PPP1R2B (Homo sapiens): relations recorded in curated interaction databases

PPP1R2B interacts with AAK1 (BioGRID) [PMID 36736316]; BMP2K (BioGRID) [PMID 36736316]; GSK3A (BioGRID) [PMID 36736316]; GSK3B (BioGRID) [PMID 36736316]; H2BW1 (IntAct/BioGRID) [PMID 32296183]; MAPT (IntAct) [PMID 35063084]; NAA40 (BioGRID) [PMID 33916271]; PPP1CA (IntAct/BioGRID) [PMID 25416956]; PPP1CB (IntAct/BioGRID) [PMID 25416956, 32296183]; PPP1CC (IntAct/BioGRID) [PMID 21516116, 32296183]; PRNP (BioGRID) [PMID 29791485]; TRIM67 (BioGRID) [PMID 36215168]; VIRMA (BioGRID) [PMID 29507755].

==========

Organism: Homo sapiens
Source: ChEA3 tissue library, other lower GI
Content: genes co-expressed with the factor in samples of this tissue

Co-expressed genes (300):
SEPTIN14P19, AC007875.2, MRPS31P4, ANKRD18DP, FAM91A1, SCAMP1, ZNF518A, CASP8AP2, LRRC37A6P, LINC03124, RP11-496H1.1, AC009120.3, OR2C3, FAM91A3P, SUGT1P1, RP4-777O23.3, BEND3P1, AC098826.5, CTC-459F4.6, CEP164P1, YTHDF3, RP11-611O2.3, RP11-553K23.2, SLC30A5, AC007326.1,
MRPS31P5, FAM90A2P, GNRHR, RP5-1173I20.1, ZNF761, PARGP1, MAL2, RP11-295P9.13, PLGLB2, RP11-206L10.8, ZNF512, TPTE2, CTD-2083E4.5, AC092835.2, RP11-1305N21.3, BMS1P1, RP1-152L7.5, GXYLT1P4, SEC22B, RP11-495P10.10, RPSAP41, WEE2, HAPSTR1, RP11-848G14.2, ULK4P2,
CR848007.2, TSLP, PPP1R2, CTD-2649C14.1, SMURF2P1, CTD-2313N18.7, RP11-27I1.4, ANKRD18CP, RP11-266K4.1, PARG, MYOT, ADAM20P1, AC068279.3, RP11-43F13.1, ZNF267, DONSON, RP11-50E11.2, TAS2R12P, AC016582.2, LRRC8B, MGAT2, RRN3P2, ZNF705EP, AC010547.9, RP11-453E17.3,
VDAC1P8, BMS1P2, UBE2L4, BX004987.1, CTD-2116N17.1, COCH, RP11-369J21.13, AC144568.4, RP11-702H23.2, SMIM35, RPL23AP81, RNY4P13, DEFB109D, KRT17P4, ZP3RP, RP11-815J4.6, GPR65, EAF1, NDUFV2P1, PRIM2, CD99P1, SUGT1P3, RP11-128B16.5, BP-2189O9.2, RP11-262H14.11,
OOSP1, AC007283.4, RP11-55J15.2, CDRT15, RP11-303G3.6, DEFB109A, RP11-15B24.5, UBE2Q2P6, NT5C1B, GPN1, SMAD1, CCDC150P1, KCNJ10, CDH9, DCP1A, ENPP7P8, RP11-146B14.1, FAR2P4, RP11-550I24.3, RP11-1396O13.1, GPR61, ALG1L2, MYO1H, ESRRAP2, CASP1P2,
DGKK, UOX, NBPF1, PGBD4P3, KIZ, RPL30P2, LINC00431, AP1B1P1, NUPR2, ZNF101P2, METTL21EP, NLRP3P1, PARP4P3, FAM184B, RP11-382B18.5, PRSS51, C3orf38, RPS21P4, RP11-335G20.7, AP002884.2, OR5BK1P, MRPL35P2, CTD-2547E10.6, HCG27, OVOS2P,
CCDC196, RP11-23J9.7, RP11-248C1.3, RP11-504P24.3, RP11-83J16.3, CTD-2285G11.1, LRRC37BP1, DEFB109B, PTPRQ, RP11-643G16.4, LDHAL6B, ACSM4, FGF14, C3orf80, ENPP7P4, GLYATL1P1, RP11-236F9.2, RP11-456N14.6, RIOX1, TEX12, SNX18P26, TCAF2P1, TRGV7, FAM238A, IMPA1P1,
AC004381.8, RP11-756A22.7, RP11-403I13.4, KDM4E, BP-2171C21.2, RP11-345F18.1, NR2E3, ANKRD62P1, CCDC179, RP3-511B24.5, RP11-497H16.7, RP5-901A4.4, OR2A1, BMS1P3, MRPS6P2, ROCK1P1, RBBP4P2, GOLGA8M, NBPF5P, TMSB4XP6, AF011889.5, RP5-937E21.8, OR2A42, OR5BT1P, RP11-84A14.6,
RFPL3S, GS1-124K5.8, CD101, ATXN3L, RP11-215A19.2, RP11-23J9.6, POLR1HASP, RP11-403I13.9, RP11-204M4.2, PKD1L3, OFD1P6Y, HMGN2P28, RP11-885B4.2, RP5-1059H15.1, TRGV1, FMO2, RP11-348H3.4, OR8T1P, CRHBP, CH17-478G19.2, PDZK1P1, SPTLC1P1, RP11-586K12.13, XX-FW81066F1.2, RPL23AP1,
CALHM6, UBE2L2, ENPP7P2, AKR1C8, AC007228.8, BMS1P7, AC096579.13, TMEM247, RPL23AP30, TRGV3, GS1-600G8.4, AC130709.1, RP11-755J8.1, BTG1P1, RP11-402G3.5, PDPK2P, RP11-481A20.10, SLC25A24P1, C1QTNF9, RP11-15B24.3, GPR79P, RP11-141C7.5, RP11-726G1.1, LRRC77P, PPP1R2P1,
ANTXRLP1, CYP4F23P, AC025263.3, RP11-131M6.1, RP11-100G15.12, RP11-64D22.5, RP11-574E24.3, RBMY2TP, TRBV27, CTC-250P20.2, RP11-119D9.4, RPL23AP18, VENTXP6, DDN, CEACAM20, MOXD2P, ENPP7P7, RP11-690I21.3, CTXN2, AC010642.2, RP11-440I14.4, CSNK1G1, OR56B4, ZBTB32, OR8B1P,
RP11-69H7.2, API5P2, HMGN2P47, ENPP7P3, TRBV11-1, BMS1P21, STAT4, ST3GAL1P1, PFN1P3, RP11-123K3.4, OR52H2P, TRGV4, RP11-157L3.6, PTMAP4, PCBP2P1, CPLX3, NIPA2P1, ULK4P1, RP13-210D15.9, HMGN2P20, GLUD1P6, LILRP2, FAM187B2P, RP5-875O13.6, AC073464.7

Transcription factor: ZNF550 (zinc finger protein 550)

==========

Report each line in the preceding entries that holds the string "with".

PPP1R2B interacts with AAK1 (BioGRID) [PMID 36736316]; BMP2K (BioGRID) [PMID 36736316]; GSK3A (BioGRID) [PMID 36736316]; GSK3B (BioGRID) [PMID 36736316]; H2BW1 (IntAct/BioGRID) [PMID 32296183]; MAPT (IntAct) [PMID 35063084]; NAA40 (BioGRID) [PMID 33916271]; PPP1CA (IntAct/BioGRID) [PMID 25416956]; PPP1CB (IntAct/BioGRID) [PMID 25416956, 32296183]; PPP1CC (IntAct/BioGRID) [PMID 21516116, 32296183]; PRNP (BioGRID) [PMID 29791485]; TRIM67 (BioGRID) [PMID 36215168]; VIRMA (BioGRID) [PMID 29507755].
Content: genes co-expressed with the factor in samples of this tissue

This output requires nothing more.